Warren’s announcement has been met with both anger and enthusiasm by major media outlets, many of which have falsely painted her proposals as a way of ending student loan debt. Critics on the right have denounced the proposal, absurdly claiming that it is unfair to those who have already paid off their loans or who have not or do not plan to attend college. Meanwhile, progressive left publications such as Jacobin have called on their preferred presidential candidate, Bernie Sanders, to step up his game and do one better than Warren by putting forward an even more universal program of loan forgiveness, which would conceivably include households earning more than a quarter million per year.

In a presidential campaign in which even centrist Democrats have come out in favor of what were once radical demands, such as Medicare for All and a Green New Deal, it is no surprise that liberal progressives like Sanders and Warren are pushing for ever more ambitious reforms. It is important, however, to remember where these ideas are coming from and why they are resonating with so many people.
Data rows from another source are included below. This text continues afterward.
[Reaction sequence 1]
1. Acetyl-[acyl-carrier protein] + Malonyl-[acyl-carrier protein] => Acetoacetyl-[acp]. Acetyl-[acyl-carrier protein] + Malonyl-[acyl-carrier protein] <=> Acetoacetyl-[acp] + CO2 + Acyl-carrier protein (R04355, EC 2.3.1.179). Catalysed by 3-oxoacyl-[acyl-carrier-protein] synthase II: RO07_04175.
2. Acetoacetyl-[acp] <=> (3R)-3-Hydroxybutanoyl-[acyl-carrier protein]. (3R)-3-Hydroxybutanoyl-[acyl-carrier protein] + NADP+ <=> Acetoacetyl-[acp] + NADPH + H+ (R04533, EC 1.1.1.100). Catalysed by 3-oxoacyl-[acyl-carrier protein] reductase: fabG (RO07_04185), RO07_03195, RO07_19195, RO07_02600, fabG (RO07_15420), RO07_22415, RO07_24335, RO07_11710.
3. (3R)-3-Hydroxybutanoyl-[acyl-carrier protein] <=> But-2-enoyl-[acyl-carrier protein]. (3R)-3-Hydroxybutanoyl-[acyl-carrier protein] <=> But-2-enoyl-[acyl-carrier protein] + H2O (R04428, EC 4.2.1.59). Catalysed by 3-hydroxyacyl-[acyl-carrier-protein] dehydratase: RO07_19865.
4. But-2-enoyl-[acyl-carrier protein] <=> Butyryl-[acp]. Butyryl-[acp] + NAD+ <=> But-2-enoyl-[acyl-carrier protein] + NADH + H+ (R04429, EC 1.3.1.9). Catalysed by enoyl-[acyl-carrier protein] reductase / trans-2-enoyl-CoA reductase (NAD+): RO07_01555; enoyl-[acyl-carrier protein] reductase II: RO07_12225.
5. Butyryl-[acp] + Malonyl-[acyl-carrier protein] => 3-Oxohexanoyl-[acp]. Butyryl-[acp] + Malonyl-[acyl-carrier protein] <=> 3-Oxohexanoyl-[acp] + CO2 + Acyl-carrier protein (R04952, EC 2.3.1.179). Catalysed by 3-oxoacyl-[acyl-carrier-protein] synthase II: RO07_04175.
6. 3-Oxohexanoyl-[acp] <=> (3R)-3-Hydroxyhexanoyl-[acyl-carrier protein]. (3R)-3-Hydroxyhexanoyl-[acyl-carrier protein] + NADP+ <=> 3-Oxohexanoyl-[acp] + NADPH + H+ (R04953, EC 1.1.1.100). Catalysed by 3-oxoacyl-[acyl-carrier protein] reductase: fabG, RO07_03195, RO07_19195, RO07_02600, RO07_22415, RO07_24335, RO07_11710.
7. (3R)-3-Hydroxyhexanoyl-[acyl-carrier protein] <=> trans-Hex-2-enoyl-[acp]. (3R)-3-Hydroxyhexanoyl-[acyl-carrier protein] <=> trans-Hex-2-enoyl-[acp] + H2O (R04954, EC 4.2.1.59). Catalysed by 3-hydroxyacyl-[acyl-carrier-protein] dehydratase: RO07_19865.
8. trans-Hex-2-enoyl-[acp] <=> Hexanoyl-[acp]. Hexanoyl-[acp] + NAD+ <=> trans-Hex-2-enoyl-[acp] + NADH + H+ (R04955, EC 1.3.1.9). Catalysed by enoyl-[acyl-carrier protein] reductase / trans-2-enoyl-CoA reductase (NAD+): RO07_01555; enoyl-[acyl-carrier protein] reductase II: RO07_12225.
9. Hexanoyl-[acp] + Malonyl-[acyl-carrier protein] => 3-Oxooctanoyl-[acp]. Hexanoyl-[acp] + Malonyl-[acyl-carrier protein] <=> 3-Oxooctanoyl-[acp] + CO2 + Acyl-carrier protein (R04957, EC 2.3.1.179). Catalysed by 3-oxoacyl-[acyl-carrier-protein] synthase II: RO07_04175.
10. 3-Oxooctanoyl-[acp] <=> (3R)-3-Hydroxyoctanoyl-[acyl-carrier protein]. (3R)-3-Hydroxyoctanoyl-[acyl-carrier protein] + NADP+ <=> 3-Oxooctanoyl-[acp] + NADPH + H+ (R04536, EC 1.1.1.100). Catalysed by 3-oxoacyl-[acyl-carrier protein] reductase: fabG, RO07_03195, RO07_19195, RO07_02600, RO07_22415, RO07_24335, RO07_11710.
11. (3R)-3-Hydroxyoctanoyl-[acyl-carrier protein] <=> trans-Oct-2-enoyl-[acp]. (3R)-3-Hydroxyoctanoyl-[acyl-carrier protein] <=> trans-Oct-2-enoyl-[acp] + H2O (R04537, EC 4.2.1.59). Catalysed by 3-hydroxyacyl-[acyl-carrier-protein] dehydratase: RO07_19865.
12. trans-Oct-2-enoyl-[acp] <=> Octanoyl-[acp]. Octanoyl-[acp] + NAD+ <=> trans-Oct-2-enoyl-[acp] + NADH + H+ (R04958, EC 1.3.1.9). Catalysed by enoyl-[acyl-carrier protein] reductase / trans-2-enoyl-CoA reductase (NAD+): RO07_01555; enoyl-[acyl-carrier protein] reductase II: RO07_12225.
13. Octanoyl-[acp] + Malonyl-[acyl-carrier protein] => 3-Oxodecanoyl-[acp]. Octanoyl-[acp] + Malonyl-[acyl-carrier protein] <=> 3-Oxodecanoyl-[acp] + CO2 + Acyl-carrier protein (R04960, EC 2.3.1.179). Catalysed by 3-oxoacyl-[acyl-carrier-protein] synthase II: RO07_04175.
14. 3-Oxodecanoyl-[acp] <=> (3R)-3-Hydroxydecanoyl-[acyl-carrier protein]. (3R)-3-Hydroxydecanoyl-[acyl-carrier protein] + NADP+ <=> 3-Oxodecanoyl-[acp] + NADPH (R04534, EC 1.1.1.100). Catalysed by 3-oxoacyl-[acyl-carrier protein] reductase: fabG, RO07_03195, RO07_19195, RO07_02600, RO07_22415, RO07_24335, RO07_11710.
15. (3R)-3-Hydroxydecanoyl-[acyl-carrier protein] <=> trans-Dec-2-enoyl-[acp]. (3R)-3-Hydroxydecanoyl-[acyl-carrier protein] <=> trans-Dec-2-enoyl-[acp] + H2O (R04535, EC 4.2.1.59). Catalysed by 3-hydroxyacyl-[acyl-carrier-protein] dehydratase: RO07_19865.
16. trans-Dec-2-enoyl-[acp] <=> Decanoyl-[acp]. Decanoyl-[acp] + NAD+ <=> trans-Dec-2-enoyl-[acp] + NADH + H+ (R04961, EC 1.3.1.9). Catalysed by enoyl-[acyl-carrier protein] reductase / trans-2-enoyl-CoA reductase (NAD+): RO07_01555; enoyl-[acyl-carrier protein] reductase II: RO07_12225.
17. Decanoyl-[acp] + Malonyl-[acyl-carrier protein] => 3-Oxododecanoyl-[acp]. Decanoyl-[acp] + Malonyl-[acyl-carrier protein] <=> 3-Oxododecanoyl-[acp] + CO2 + Acyl-carrier protein (R04963, EC 2.3.1.179). Catalysed by 3-oxoacyl-[acyl-carrier-protein] synthase II: RO07_04175.
18. 3-Oxododecanoyl-[acp] <=> (3R)-3-Hydroxydodecanoyl-[acyl-carrier protein]. (3R)-3-Hydroxydodecanoyl-[acyl-carrier protein] + NADP+ <=> 3-Oxododecanoyl-[acp] + NADPH + H+ (R04964, EC 1.1.1.100). Catalysed by 3-oxoacyl-[acyl-carrier protein] reductase: fabG, RO07_03195, RO07_19195, RO07_02600, RO07_22415, RO07_24335, RO07_11710.
19. (3R)-3-Hydroxydodecanoyl-[acyl-carrier protein] <=> trans-Dodec-2-enoyl-[acp]. (3R)-3-Hydroxydodecanoyl-[acyl-carrier protein] <=> trans-Dodec-2-enoyl-[acp] + H2O (R04965, EC 4.2.1.59). Catalysed by 3-hydroxyacyl-[acyl-carrier-protein] dehydratase: RO07_19865.
20. trans-Dodec-2-enoyl-[acp] <=> Dodecanoyl-[acyl-carrier protein]. Dodecanoyl-[acyl-carrier protein] + NAD+ <=> trans-Dodec-2-enoyl-[acp] + NADH + H+ (R04724, EC 1.3.1.9). Catalysed by enoyl-[acyl-carrier protein] reductase / trans-2-enoyl-CoA reductase (NAD+): RO07_01555; enoyl-[acyl-carrier protein] reductase II: RO07_12225.
21. Dodecanoyl-[acyl-carrier protein] + Malonyl-[acyl-carrier protein] => 3-Oxotetradecanoyl-[acp]. Dodecanoyl-[acyl-carrier protein] + Malonyl-[acyl-carrier protein] <=> 3-Oxotetradecanoyl-[acp] + CO2 + Acyl-carrier protein (R04726, EC 2.3.1.179). Catalysed by 3-oxoacyl-[acyl-carrier-protein] synthase II: RO07_04175.
22. 3-Oxotetradecanoyl-[acp] <=> (3R)-3-Hydroxytetradecanoyl-[acyl-carrier protein]. (3R)-3-Hydroxytetradecanoyl-[acyl-carrier protein] + NADP+ <=> 3-Oxotetradecanoyl-[acp] + NADPH + H+ (R04566, EC 1.1.1.100). Catalysed by 3-oxoacyl-[acyl-carrier protein] reductase: fabG, RO07_03195, RO07_19195, RO07_02600, RO07_22415, RO07_24335, RO07_11710.
23. (3R)-3-Hydroxytetradecanoyl-[acyl-carrier protein] <=> trans-Tetradec-2-enoyl-[acp]. (3R)-3-Hydroxytetradecanoyl-[acyl-carrier protein] <=> trans-Tetradec-2-enoyl-[acp] + H2O (R04568, EC 4.2.1.59). Catalysed by 3-hydroxyacyl-[acyl-carrier-protein] dehydratase: RO07_19865.
24. trans-Tetradec-2-enoyl-[acp] <=> Tetradecanoyl-[acp]. Tetradecanoyl-[acp] + NAD+ <=> trans-Tetradec-2-enoyl-[acp] + NADH + H+ (R04966, EC 1.3.1.9). Catalysed by enoyl-[acyl-carrier protein] reductase / trans-2-enoyl-CoA reductase (NAD+): RO07_01555; enoyl-[acyl-carrier protein] reductase II: RO07_12225.
25. Tetradecanoyl-[acp] + Malonyl-[acyl-carrier protein] => 3-Oxohexadecanoyl-[acp]. Tetradecanoyl-[acp] + Malonyl-[acyl-carrier protein] <=> 3-Oxohexadecanoyl-[acp] + CO2 + Acyl-carrier protein (R04968, EC 2.3.1.179). Catalysed by 3-oxoacyl-[acyl-carrier-protein] synthase II: RO07_04175.
26. 3-Oxohexadecanoyl-[acp] <=> (3R)-3-Hydroxypalmitoyl-[acyl-carrier protein]. (3R)-3-Hydroxypalmitoyl-[acyl-carrier protein] + NADP+ <=> 3-Oxohexadecanoyl-[acp] + NADPH + H+ (R04543, EC 1.1.1.100). Catalysed by 3-oxoacyl-[acyl-carrier protein] reductase: fabG, RO07_03195, RO07_19195, RO07_02600, RO07_22415, RO07_24335, RO07_11710.
27. (3R)-3-Hydroxypalmitoyl-[acyl-carrier protein] <=> trans-Hexadec-2-enoyl-[acp]. (3R)-3-Hydroxypalmitoyl-[acyl-carrier protein] <=> trans-Hexadec-2-enoyl-[acp] + H2O (R04544, EC 4.2.1.59). Catalysed by 3-hydroxyacyl-[acyl-carrier-protein] dehydratase: RO07_19865.
28. trans-Hexadec-2-enoyl-[acp] <=> Hexadecanoyl-[acp]. Hexadecanoyl-[acp] + NAD+ <=> trans-Hexadec-2-enoyl-[acp] + NADH + H+ (R04969, EC 1.3.1.9). Catalysed by enoyl-[acyl-carrier protein] reductase / trans-2-enoyl-CoA reductase (NAD+): RO07_01555; enoyl-[acyl-carrier protein] reductase II: RO07_12225.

Warren and Sanders are riding the wave of discontent and anger that has characterized American politics since the great recession, but they are not leading on the question of debt relief and free tuition so much as they are tailing the masses of students and activists who have been promoting and fighting for these demands for years.
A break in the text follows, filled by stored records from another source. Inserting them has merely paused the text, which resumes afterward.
Aminoacyl-tRNA synthetases in Lawsonia intracellularis N343

Genome GCF_000331715.1 (Thermodesulfobacteriota); 23 of 26 orthologous groups present.

- AlaS, Alanyl-tRNA synthetase (COG0013; EC 6.1.1.7): LAW_RS06435 (WP_011527259.1, 884 aa)
- AsnS, Aspartyl/asparaginyl-tRNA synthetase (COG0017; EC 6.1.1.22): LAW_RS03860 (WP_011526787.1, 455 aa)
- ArgS, Arginyl-tRNA synthetase (COG0018; EC 6.1.1.19): LAW_RS01280 (WP_011526311.1, 550 aa)
- AspS, Aspartyl-tRNA synthetase (COG0173; EC 6.1.1.12): LAW_RS05400 (WP_011527070.1, 599 aa)
- CysS, Cysteinyl-tRNA synthetase (COG0215; EC 6.1.1.16): LAW_RS03330 (WP_011526691.1, 485 aa)
- GatA, Asp-tRNAAsn/Glu-tRNAGln amidotransferase A subunit or related amidase (COG0154; EC 6.3.5.7): LAW_RS04830 (WP_011526968.1, 485 aa)
- GatB, Asp-tRNAAsn/Glu-tRNAGln amidotransferase B subunit (COG0064): LAW_RS05505 (WP_011527090.1, 477 aa)
- GatC, Asp-tRNAAsn/Glu-tRNAGln amidotransferase C subunit (COG0721): LAW_RS04835 (WP_011526969.1, 94 aa)
- GlyS, Glycyl-tRNA synthetase beta subunit (COG0751; EC 6.1.1.14): LAW_RS01665 (WP_011526384.1, 695 aa)
- GlyQ, Glycyl-tRNA synthetase alpha subunit (COG0752; EC 6.1.1.14): LAW_RS01670 (WP_011526385.1, 294 aa)
- HisS, Histidyl-tRNA synthetase (COG0124; EC 6.1.1.21): LAW_RS05395 (WP_011527069.1, 419 aa)
- IleS, Isoleucyl-tRNA synthetase (COG0060; EC 6.1.1.5): LAW_RS05750 (WP_011527134.1, 937 aa)
- LeuS, Leucyl-tRNA synthetase (COG0495; EC 6.1.1.4): LAW_RS00845 (WP_011526235.1, 835 aa)
- LysU, Lysyl-tRNA synthetase (class II) (COG1190; EC 6.1.1.6): LAW_RS05615 (WP_041817099.1, 501 aa)
- MetG, Methionyl-tRNA synthetase (COG0143; EC 6.1.1.10): LAW_RS06445 (WP_011527261.1, 651 aa)
- PheS, Phenylalanyl-tRNA synthetase alpha subunit (COG0016; EC 6.1.1.20): LAW_RS01210 (WP_011526297.1, 345 aa)
- PheT, Phenylalanyl-tRNA synthetase beta subunit (COG0072; EC 6.1.1.20): LAW_RS01215 (WP_011526298.1, 803 aa)
- ProS, Prolyl-tRNA synthetase (COG0442; EC 6.1.1.15): LAW_RS02150 (WP_011526475.1, 575 aa)
- SerS, Seryl-tRNA synthetase (COG0172; EC 6.1.1.11): LAW_RS00630 (WP_041817028.1, 423 aa)
- TrpS, Tryptophanyl-tRNA synthetase (COG0180; EC 6.1.1.2): LAW_RS00105 (WP_041817021.1, 329 aa)
- TyrS, Tyrosyl-tRNA synthetase (COG0162; EC 6.1.1.1): LAW_RS00115 (WP_011526105.1, 398 aa)
- ThrS, Threonyl-tRNA synthetase (COG0441; EC 6.1.1.3): LAW_RS01190 (WP_011526294.1, 642 aa)
- ValS, Valyl-tRNA synthetase (COG0525; EC 6.1.1.9): LAW_RS03550 (WP_011526731.1, 882 aa)
Not found in this genome: GRS1 (COG0423), LysS (COG1384), SepRS (COG2024)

While these proposals are certainly a welcome development, and while student loan forgiveness and free public higher education are important and worthwhile reforms that should be supported by all working people everywhere, winning such demands requires more than voting for this or that progressive candidate. Indeed, electoralism of that sort is a recipe for precisely the kinds of compromises that brought us such weak, Band-Aid reforms as the Affordable Care Act and the Clean Power Plan. If we want to really make education free for all and finally put an end to student loan debt, we will need a bigger, more militant and more organized mass movement of students, teachers and rank and file educators who are ready to take the fight directly to their campuses and state legislatures.
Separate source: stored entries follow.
Aminoacyl-tRNA synthetases in Aquimarina AD10

Genome GCF_003443715.1 (Bacteroidota); 20 of 26 orthologous groups present.

- AlaS, Alanyl-tRNA synthetase (COG0013; EC 6.1.1.7): D1816_RS21300 (WP_118505558.1, 876 aa)
- AsnS, Aspartyl/asparaginyl-tRNA synthetase (COG0017; EC 6.1.1.22): D1816_RS13105 (WP_118503374.1, 480 aa)
- ArgS, Arginyl-tRNA synthetase (COG0018; EC 6.1.1.19): D1816_RS22345 (WP_118505773.1, 592 aa)
- AspS, Aspartyl-tRNA synthetase (COG0173; EC 6.1.1.12): D1816_RS13585 (WP_118503486.1, 582 aa)
- CysS, Cysteinyl-tRNA synthetase (COG0215; EC 6.1.1.16): D1816_RS23160 (WP_118505895.1, 498 aa)
- GatA, Asp-tRNAAsn/Glu-tRNAGln amidotransferase A subunit or related amidase (COG0154; EC 6.3.5.7): D1816_RS24325 (WP_118506034.1, 556 aa)
- GRS1, Glycyl-tRNA synthetase (COG0423; EC 6.1.1.14): D1816_RS17625 (WP_118504546.1, 511 aa)
- HisS, Histidyl-tRNA synthetase (COG0124; EC 6.1.1.21): D1816_RS06470 (WP_118501698.1, 455 aa)
- IleS, Isoleucyl-tRNA synthetase (COG0060; EC 6.1.1.5): D1816_RS17590 (WP_233565254.1, 1207 aa)
- LeuS, Leucyl-tRNA synthetase (COG0495; EC 6.1.1.4): D1816_RS18330 (WP_118504735.1, 942 aa)
- LysU, Lysyl-tRNA synthetase (class II) (COG1190; EC 6.1.1.6): D1816_RS21655 (WP_066307751.1, 562 aa)
- MetG, Methionyl-tRNA synthetase (COG0143; EC 6.1.1.10): D1816_RS14395 (WP_118503713.1, 688 aa)
- PheS, Phenylalanyl-tRNA synthetase alpha subunit (COG0016; EC 6.1.1.20): D1816_RS15635 (WP_066312069.1, 339 aa)
- PheT, Phenylalanyl-tRNA synthetase beta subunit (COG0072; EC 6.1.1.20): D1816_RS01820 (WP_118500946.1, 808 aa)
- ProS, Prolyl-tRNA synthetase (COG0442; EC 6.1.1.15): D1816_RS23185 (WP_118505898.1, 492 aa)
- SerS, Seryl-tRNA synthetase (COG0172; EC 6.1.1.11): D1816_RS14090 (WP_066313449.1, 423 aa)
- TrpS, Tryptophanyl-tRNA synthetase (COG0180; EC 6.1.1.2): D1816_RS15600 (WP_066312054.1, 322 aa)
- TyrS, Tyrosyl-tRNA synthetase (COG0162; EC 6.1.1.1): D1816_RS18410 (WP_118504755.1, 431 aa)
- ThrS, Threonyl-tRNA synthetase (COG0441; EC 6.1.1.3): D1816_RS24965 (WP_118506115.1, 648 aa)
- ValS, Valyl-tRNA synthetase (COG0525; EC 6.1.1.9): D1816_RS23280 (WP_118505904.1, 877 aa)
Not found in this genome: GatB (COG0064), GatC (COG0721), GlyS (COG0751), GlyQ (COG0752), LysS (COG1384), SepRS (COG2024)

Higher Education in Crisis

Burdened by rapidly rising rents, declining wages and limited job opportunities, young people in the United States have been flocking to universities and colleges for years to earn the credentials they believe will provide them with a better future. At the same time, state and federal funding for higher education has been slashed, leading to an unprecedented and extraordinary rise in tuition. In fact, tuition has increased almost eight times faster than wages since 1980.

As a consequence, students and their families have borrowed trillions of dollars just for the privilege of an education, with more than $1.5 trillion still unpaid and collecting interest. That’s more than the combined credit card debt of the entire country. Many of these borrowers may have never managed to complete their degrees, while even some of those who did are finding themselves in jobs that don’t pay them enough to service their debts. Studies suggest that default rates over 20 years can be as high as 40% for some cohorts. Such a system is not only unsustainable but also shameful, and there is no reason why working-class students should be burdened with such debt for the rest of their lives or why public higher education should not be entirely tuition free.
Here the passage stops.